Go to the line in the entries below that holds "9685 (GEMsforTrophicLevels): Omega-3" and repeat exactly from there through the line that holds "3. HMR_2478, EC 1.1.1.330", inclusive.
-=-=-=-=-
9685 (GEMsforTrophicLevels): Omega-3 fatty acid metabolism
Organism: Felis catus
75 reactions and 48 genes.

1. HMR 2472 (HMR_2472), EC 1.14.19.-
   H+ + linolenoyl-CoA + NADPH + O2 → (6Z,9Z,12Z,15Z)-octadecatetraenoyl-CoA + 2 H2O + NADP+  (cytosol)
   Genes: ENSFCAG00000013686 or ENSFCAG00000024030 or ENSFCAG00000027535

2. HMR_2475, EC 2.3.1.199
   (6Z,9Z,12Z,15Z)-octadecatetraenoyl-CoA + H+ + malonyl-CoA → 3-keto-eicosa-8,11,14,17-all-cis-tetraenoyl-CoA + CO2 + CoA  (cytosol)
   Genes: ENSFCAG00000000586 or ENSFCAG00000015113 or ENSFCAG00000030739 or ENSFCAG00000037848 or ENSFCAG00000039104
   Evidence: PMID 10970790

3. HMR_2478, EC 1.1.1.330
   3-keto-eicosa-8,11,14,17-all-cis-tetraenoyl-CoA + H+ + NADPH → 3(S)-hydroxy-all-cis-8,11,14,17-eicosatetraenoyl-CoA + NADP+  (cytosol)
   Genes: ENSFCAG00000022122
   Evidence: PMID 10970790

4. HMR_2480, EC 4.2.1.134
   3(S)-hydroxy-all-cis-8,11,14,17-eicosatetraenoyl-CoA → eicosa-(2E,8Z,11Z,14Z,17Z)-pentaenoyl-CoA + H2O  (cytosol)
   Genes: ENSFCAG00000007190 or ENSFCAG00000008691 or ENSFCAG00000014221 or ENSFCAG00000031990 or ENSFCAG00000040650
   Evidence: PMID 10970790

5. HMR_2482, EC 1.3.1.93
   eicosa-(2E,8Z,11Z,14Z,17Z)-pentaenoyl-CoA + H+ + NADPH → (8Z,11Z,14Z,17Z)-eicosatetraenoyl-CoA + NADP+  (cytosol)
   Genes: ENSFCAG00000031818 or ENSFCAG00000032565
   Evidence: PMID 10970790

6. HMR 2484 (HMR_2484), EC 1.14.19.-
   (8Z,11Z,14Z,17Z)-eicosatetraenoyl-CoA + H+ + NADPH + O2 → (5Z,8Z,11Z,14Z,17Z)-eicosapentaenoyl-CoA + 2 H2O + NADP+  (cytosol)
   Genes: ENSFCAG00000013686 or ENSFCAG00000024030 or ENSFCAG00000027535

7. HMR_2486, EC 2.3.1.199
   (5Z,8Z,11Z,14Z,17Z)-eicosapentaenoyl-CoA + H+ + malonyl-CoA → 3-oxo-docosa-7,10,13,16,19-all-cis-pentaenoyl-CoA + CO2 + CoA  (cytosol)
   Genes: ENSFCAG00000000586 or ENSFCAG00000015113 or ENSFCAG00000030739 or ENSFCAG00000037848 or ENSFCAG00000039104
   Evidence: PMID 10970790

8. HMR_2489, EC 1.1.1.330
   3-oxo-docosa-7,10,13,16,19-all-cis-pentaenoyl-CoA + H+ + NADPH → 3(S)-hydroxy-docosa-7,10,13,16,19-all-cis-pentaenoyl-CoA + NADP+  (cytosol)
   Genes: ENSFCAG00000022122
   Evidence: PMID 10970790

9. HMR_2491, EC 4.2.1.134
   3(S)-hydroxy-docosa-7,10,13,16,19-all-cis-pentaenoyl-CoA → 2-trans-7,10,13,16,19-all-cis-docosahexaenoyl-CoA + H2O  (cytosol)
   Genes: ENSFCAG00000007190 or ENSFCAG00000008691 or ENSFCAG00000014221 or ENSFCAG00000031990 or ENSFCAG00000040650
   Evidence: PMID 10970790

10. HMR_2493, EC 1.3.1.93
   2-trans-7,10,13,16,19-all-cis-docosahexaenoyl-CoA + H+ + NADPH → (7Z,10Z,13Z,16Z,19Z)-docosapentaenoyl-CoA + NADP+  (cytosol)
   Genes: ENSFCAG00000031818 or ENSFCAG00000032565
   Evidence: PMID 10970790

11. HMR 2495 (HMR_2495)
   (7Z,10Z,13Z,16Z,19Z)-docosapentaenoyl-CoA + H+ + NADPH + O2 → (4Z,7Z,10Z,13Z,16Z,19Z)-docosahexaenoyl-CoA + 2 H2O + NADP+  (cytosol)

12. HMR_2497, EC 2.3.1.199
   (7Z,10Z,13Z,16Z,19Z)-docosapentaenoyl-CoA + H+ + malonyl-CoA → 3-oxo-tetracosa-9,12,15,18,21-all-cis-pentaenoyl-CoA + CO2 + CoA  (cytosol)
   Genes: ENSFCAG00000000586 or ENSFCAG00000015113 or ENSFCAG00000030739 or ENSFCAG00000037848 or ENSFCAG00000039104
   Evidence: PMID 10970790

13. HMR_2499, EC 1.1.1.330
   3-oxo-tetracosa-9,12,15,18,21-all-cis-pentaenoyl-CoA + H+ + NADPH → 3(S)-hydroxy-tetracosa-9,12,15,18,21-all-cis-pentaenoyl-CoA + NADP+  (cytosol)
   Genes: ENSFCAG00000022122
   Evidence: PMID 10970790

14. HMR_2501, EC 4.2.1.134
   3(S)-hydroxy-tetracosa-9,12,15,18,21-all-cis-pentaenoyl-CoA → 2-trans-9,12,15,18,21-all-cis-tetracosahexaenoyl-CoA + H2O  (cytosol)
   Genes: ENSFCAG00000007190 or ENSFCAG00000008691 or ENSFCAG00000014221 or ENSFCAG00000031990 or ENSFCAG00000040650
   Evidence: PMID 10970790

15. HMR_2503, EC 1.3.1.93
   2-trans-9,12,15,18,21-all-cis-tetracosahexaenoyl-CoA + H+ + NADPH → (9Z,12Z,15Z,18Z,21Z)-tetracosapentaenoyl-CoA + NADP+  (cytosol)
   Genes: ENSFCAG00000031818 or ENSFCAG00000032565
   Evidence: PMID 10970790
-=-=-=-=-
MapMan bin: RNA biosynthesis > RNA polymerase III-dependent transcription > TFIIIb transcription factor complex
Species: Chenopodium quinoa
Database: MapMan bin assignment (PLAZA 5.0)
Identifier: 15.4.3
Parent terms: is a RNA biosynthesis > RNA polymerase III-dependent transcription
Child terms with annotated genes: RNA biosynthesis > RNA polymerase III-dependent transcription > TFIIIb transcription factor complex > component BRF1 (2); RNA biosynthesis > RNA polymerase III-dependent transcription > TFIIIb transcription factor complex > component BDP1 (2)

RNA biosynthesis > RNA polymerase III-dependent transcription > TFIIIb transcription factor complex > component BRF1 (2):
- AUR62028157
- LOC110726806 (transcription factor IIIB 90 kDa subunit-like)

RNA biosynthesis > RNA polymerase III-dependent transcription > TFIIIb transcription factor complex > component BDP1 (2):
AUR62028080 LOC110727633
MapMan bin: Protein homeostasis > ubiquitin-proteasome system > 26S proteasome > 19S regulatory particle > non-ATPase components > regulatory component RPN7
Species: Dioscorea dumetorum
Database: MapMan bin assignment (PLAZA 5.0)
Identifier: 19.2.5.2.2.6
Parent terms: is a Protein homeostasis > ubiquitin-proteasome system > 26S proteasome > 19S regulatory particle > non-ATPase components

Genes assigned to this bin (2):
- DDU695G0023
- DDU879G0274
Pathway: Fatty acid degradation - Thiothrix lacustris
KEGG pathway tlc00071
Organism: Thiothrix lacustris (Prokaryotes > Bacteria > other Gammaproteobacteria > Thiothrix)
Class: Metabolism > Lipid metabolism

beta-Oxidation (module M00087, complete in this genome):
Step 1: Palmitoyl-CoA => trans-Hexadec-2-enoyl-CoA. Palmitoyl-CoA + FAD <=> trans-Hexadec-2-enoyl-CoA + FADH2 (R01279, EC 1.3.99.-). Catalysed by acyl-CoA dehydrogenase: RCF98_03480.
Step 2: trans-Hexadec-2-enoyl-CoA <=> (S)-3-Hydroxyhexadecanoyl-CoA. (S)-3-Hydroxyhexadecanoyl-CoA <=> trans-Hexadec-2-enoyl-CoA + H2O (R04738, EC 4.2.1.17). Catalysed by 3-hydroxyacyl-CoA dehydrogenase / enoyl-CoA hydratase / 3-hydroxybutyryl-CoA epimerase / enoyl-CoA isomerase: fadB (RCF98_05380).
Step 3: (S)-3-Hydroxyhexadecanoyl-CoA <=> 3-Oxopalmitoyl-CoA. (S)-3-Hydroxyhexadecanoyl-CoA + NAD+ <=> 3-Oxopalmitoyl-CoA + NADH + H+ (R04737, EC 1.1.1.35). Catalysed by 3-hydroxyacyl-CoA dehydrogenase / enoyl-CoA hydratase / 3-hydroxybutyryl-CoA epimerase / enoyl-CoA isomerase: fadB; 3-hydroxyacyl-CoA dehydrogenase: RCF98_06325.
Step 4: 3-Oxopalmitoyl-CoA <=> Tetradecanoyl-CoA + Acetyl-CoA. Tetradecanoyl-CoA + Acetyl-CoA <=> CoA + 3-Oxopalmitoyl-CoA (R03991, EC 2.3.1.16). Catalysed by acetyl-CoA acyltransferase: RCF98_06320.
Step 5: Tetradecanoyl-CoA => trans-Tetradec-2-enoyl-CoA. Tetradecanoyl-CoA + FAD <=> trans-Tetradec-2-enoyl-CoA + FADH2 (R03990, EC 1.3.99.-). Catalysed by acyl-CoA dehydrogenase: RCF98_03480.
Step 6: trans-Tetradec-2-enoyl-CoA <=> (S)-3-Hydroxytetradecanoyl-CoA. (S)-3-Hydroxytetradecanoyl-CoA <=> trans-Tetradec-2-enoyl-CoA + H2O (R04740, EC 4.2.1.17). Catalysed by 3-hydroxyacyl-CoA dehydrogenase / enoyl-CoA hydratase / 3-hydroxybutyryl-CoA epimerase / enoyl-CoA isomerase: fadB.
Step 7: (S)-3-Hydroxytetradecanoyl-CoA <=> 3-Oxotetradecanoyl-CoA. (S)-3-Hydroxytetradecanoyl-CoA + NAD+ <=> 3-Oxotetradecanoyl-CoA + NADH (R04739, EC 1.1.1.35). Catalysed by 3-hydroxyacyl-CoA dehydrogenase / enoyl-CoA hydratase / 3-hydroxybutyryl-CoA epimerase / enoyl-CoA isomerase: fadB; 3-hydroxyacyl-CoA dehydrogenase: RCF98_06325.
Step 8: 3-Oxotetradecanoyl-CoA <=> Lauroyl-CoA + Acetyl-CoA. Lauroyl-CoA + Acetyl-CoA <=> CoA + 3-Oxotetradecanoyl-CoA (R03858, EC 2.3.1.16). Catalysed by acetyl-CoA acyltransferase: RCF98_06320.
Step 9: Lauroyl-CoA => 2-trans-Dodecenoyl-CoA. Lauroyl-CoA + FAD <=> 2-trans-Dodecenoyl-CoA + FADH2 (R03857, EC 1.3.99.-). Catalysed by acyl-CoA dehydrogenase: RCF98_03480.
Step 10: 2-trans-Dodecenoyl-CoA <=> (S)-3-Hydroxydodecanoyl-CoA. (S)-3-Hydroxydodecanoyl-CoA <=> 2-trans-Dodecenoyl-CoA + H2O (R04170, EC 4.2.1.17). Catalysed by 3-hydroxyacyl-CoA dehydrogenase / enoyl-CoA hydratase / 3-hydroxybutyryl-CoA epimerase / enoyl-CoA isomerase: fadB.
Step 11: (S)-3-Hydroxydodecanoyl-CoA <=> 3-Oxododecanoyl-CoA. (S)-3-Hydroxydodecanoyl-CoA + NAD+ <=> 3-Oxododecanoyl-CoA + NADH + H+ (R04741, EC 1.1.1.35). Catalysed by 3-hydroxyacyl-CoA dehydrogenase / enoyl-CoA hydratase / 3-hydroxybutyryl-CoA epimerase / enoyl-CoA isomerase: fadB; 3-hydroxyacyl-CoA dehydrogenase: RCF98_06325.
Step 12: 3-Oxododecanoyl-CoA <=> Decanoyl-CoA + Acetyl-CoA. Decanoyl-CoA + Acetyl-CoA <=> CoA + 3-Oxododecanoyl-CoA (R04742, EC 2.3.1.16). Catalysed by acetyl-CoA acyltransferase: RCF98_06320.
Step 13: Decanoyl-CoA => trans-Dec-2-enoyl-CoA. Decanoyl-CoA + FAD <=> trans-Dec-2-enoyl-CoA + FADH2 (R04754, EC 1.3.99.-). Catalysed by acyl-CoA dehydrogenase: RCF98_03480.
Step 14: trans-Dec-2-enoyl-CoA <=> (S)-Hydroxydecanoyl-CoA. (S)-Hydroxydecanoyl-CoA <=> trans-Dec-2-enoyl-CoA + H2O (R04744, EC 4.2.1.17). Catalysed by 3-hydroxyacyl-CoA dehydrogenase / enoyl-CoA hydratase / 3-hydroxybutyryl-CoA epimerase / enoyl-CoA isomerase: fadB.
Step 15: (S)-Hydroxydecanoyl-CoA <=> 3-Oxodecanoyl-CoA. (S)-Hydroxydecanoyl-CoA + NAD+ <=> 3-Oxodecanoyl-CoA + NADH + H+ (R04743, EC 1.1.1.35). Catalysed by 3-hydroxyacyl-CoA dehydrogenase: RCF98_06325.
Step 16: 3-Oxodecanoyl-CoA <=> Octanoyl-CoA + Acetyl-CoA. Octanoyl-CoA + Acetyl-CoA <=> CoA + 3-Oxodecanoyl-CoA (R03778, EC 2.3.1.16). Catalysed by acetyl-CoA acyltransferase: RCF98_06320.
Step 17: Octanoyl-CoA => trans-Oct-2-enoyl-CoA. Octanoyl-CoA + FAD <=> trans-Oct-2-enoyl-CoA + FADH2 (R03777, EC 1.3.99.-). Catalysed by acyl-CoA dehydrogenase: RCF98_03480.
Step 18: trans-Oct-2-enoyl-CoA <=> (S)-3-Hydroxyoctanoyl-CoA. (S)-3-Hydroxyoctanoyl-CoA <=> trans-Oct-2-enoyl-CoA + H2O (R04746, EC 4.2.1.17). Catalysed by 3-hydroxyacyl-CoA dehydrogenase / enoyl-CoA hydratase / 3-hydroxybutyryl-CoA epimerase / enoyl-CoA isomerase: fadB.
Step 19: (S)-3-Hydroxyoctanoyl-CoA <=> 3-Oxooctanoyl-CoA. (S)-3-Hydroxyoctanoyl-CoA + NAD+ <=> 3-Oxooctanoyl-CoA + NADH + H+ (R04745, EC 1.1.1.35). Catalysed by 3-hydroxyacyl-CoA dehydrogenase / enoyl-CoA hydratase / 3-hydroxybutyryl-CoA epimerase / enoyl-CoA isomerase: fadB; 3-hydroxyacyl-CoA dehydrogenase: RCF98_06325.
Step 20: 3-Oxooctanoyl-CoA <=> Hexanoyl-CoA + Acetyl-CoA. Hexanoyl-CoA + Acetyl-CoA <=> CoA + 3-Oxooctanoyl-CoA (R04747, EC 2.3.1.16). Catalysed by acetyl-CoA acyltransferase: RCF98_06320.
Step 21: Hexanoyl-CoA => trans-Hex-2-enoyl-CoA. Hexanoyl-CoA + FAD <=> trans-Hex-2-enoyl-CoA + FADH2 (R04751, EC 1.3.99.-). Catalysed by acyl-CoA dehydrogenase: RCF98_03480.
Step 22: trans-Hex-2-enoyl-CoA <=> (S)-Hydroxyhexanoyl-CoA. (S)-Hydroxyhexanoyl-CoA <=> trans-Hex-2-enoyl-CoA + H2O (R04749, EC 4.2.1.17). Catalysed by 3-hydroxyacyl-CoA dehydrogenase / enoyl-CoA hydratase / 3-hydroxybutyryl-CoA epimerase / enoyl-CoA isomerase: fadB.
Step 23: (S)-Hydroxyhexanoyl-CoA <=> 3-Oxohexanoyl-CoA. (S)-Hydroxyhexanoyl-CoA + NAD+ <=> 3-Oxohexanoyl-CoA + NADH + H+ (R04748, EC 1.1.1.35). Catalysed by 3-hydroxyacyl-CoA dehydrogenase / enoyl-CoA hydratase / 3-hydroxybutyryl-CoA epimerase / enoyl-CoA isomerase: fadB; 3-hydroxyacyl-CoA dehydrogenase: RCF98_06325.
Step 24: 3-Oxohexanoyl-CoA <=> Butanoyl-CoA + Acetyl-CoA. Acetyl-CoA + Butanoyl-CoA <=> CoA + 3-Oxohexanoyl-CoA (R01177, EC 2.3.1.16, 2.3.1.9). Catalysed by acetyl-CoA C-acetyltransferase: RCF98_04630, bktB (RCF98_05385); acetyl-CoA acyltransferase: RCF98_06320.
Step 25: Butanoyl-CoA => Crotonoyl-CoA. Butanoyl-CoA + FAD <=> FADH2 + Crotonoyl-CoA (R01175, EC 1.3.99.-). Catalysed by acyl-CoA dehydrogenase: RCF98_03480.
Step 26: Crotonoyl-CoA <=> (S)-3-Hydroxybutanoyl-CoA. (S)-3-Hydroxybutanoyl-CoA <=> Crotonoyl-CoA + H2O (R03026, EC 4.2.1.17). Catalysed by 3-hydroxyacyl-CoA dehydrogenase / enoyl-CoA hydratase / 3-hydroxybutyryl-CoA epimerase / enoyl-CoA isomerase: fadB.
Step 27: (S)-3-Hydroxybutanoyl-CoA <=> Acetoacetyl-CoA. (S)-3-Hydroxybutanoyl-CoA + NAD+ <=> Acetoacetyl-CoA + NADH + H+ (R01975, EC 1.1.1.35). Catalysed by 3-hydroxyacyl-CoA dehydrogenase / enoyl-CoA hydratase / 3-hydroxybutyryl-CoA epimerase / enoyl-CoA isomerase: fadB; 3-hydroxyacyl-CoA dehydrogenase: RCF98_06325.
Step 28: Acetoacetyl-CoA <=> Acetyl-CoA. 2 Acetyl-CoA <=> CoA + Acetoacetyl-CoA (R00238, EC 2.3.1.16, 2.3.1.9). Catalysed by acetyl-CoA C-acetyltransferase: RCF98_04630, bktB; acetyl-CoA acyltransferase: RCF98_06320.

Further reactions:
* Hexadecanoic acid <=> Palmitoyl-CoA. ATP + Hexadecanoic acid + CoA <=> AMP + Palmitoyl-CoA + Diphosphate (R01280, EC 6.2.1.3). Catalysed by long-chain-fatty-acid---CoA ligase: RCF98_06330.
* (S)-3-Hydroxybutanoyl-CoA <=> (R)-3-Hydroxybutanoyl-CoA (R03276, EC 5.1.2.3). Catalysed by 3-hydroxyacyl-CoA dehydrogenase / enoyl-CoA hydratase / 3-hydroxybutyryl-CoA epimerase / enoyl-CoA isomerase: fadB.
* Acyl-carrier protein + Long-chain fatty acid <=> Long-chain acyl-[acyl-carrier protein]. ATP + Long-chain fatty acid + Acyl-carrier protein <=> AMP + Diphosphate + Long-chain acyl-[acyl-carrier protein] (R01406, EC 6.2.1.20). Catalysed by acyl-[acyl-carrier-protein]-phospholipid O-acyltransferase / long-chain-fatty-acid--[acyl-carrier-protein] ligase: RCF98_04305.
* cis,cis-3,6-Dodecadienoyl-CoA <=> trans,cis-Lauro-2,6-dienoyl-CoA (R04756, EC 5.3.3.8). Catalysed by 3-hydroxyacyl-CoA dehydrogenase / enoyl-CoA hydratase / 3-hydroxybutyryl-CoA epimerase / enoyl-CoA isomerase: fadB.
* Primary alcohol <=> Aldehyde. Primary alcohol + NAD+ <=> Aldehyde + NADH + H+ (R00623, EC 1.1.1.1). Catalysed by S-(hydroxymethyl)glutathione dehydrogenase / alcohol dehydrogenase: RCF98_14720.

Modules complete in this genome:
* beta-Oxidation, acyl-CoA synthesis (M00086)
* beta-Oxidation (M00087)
-=-=-=-=-
Written response –
9685 (GEMsforTrophicLevels): Omega-3 fatty acid metabolism
Organism: Felis catus
75 reactions and 48 genes.

1. HMR 2472 (HMR_2472), EC 1.14.19.-
   H+ + linolenoyl-CoA + NADPH + O2 → (6Z,9Z,12Z,15Z)-octadecatetraenoyl-CoA + 2 H2O + NADP+  (cytosol)
   Genes: ENSFCAG00000013686 or ENSFCAG00000024030 or ENSFCAG00000027535

2. HMR_2475, EC 2.3.1.199
   (6Z,9Z,12Z,15Z)-octadecatetraenoyl-CoA + H+ + malonyl-CoA → 3-keto-eicosa-8,11,14,17-all-cis-tetraenoyl-CoA + CO2 + CoA  (cytosol)
   Genes: ENSFCAG00000000586 or ENSFCAG00000015113 or ENSFCAG00000030739 or ENSFCAG00000037848 or ENSFCAG00000039104
   Evidence: PMID 10970790

3. HMR_2478, EC 1.1.1.330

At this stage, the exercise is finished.